Resources for Understanding Psychometrics

I enjoy writing about psychometrics. I also enjoy people reading what I write. Unfortunately, I don’t think many people do, and a big reason is probably that few people actually understand psychometrics. To help with that, I’m sharing some resources that make the field more accessible.

The Personality Project has a surprisingly nice (and free) textbook which covers the basics.

Chapter 7 (“Reliability and Stability of Mental Measurements”) of Arthur Jensen’s Bias in Mental Testing also serves as a easy-to-understand introduction to classical test theory, along with showing how it is applied to real testing data.

Measurement invariance (often assessed via multi-group CFA) and differential item functioning (DIF, typically assessed at the item level in IRT or logistic frameworks) are important for comparing results across groups1. For measurement invariance, the most accessible explanation I’ve found is A casual but causal take on measurement invariance by The 100% CI. For differential item functioning, Meng Hu has a very comprehensive post explaining various approaches to detecting DIF.

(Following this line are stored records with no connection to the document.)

Histidine biosynthesis, PRPP => histidine (module M00026, complete in this genome):
1. 5-Phospho-alpha-D-ribose 1-diphosphate => 1-(5-Phospho-D-ribosyl)-ATP. 1-(5-Phospho-D-ribosyl)-ATP + Diphosphate <=> ATP + 5-Phospho-alpha-D-ribose 1-diphosphate (R01071, EC 2.4.2.17). Catalysed by ATP phosphoribosyltransferase: AAY24_10360, hisG (AAY24_11720); ATP phosphoribosyltransferase regulatory subunit: hisZ (AAY24_05190).
2. 1-(5-Phospho-D-ribosyl)-ATP => Phosphoribosyl-AMP. 1-(5-Phospho-D-ribosyl)-ATP + H2O <=> Phosphoribosyl-AMP + Diphosphate (R04035, EC 3.6.1.31). Catalysed by phosphoribosyl-ATP pyrophosphohydrolase: AAY24_15310.
3. Phosphoribosyl-AMP => 5-(5-Phospho-D-ribosylaminoformimino)-1-(5-phosphoribosyl)-imidazole-4-carboxamide. Phosphoribosyl-AMP + H2O <=> 5-(5-Phospho-D-ribosylaminoformimino)-1-(5-phosphoribosyl)-imidazole-4-carboxamide (R04037, EC 3.5.4.19). Catalysed by phosphoribosyl-AMP cyclohydrolase: AAY24_15000.
4. 5-(5-Phospho-D-ribosylaminoformimino)-1-(5-phosphoribosyl)-imidazole-4-carboxamide <=> N-(5'-Phospho-D-1'-ribulosylformimino)-5-amino-1-(5''-phospho-D-ribosyl)-4-imidazolecarboxamide (R04640, EC 5.3.1.16). Catalysed by phosphoribosylformimino-5-aminoimidazole carboxamide ribotide isomerase: AAY24_01675, AAY24_15300.
5. N-(5'-Phospho-D-1'-ribulosylformimino)-5-amino-1-(5''-phospho-D-ribosyl)-4-imidazolecarboxamide => D-erythro-1-(Imidazol-4-yl)glycerol 3-phosphate. N-(5'-Phospho-D-1'-ribulosylformimino)-5-amino-1-(5''-phospho-D-ribosyl)-4-imidazolecarboxamide + L-Glutamine <=> D-erythro-1-(Imidazol-4-yl)glycerol 3-phosphate + 1-(5'-Phosphoribosyl)-5-amino-4-imidazolecarboxamide + L-Glutamate (R04558, EC 4.3.2.10). Catalysed by imidazole glycerol-phosphate synthase subunit HisF: AAY24_15305; imidazole glycerol-phosphate synthase subunit HisH: hisH (AAY24_15295).
6. D-erythro-1-(Imidazol-4-yl)glycerol 3-phosphate => 3-(Imidazol-4-yl)-2-oxopropyl phosphate. D-erythro-1-(Imidazol-4-yl)glycerol 3-phosphate <=> 3-(Imidazol-4-yl)-2-oxopropyl phosphate + H2O (R03457, EC 4.2.1.19). Catalysed by imidazoleglycerol-phosphate dehydratase: AAY24_15290.
7. 3-(Imidazol-4-yl)-2-oxopropyl phosphate => L-Histidinol phosphate. L-Histidinol phosphate + 2-Oxoglutarate <=> 3-(Imidazol-4-yl)-2-oxopropyl phosphate + L-Glutamate (R03243, EC 2.6.1.9). Catalysed by histidinol-phosphate aminotransferase: AAY24_04575, AAY24_15640.
8. L-Histidinol phosphate => L-Histidinol. L-Histidinol phosphate + H2O <=> L-Histidinol + Orthophosphate (R03013, EC 3.1.3.15). Catalysed by histidinol-phosphatase: AAY24_09225.
9. L-Histidinol => L-Histidinal. L-Histidinol + NAD+ <=> L-Histidinal + NADH + H+ (R03012, EC 1.1.1.23). Catalysed by histidinol dehydrogenase: AAY24_11715.
10. L-Histidinal => L-Histidine. L-Histidinal + H2O + NAD+ <=> L-Histidine + NADH + H+ (R01163, EC 1.1.1.23). Catalysed by histidinol dehydrogenase: AAY24_11715.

Emil Kierkegaard has created a number of useful visualizations illustrating concepts such as range restriction, ceiling and floor effects, regression to the mean, discretization, and other statistical artifacts.

  1. The concept of comparing results across groups is very broad. It includes the obvious cases, such as comparing extroversion across countries (where the groups might be Americans and Germans). But it also includes questions like whether pre-treatment and post-treatment scores on a depression questionnaire are comparable (the ‘groups’ being the pre-treatment and post-treatment measurements, even if they come from the same individuals), or whether the population has become more intelligent over time (the groups being, for example, Americans in 1970 versus Americans in 2020).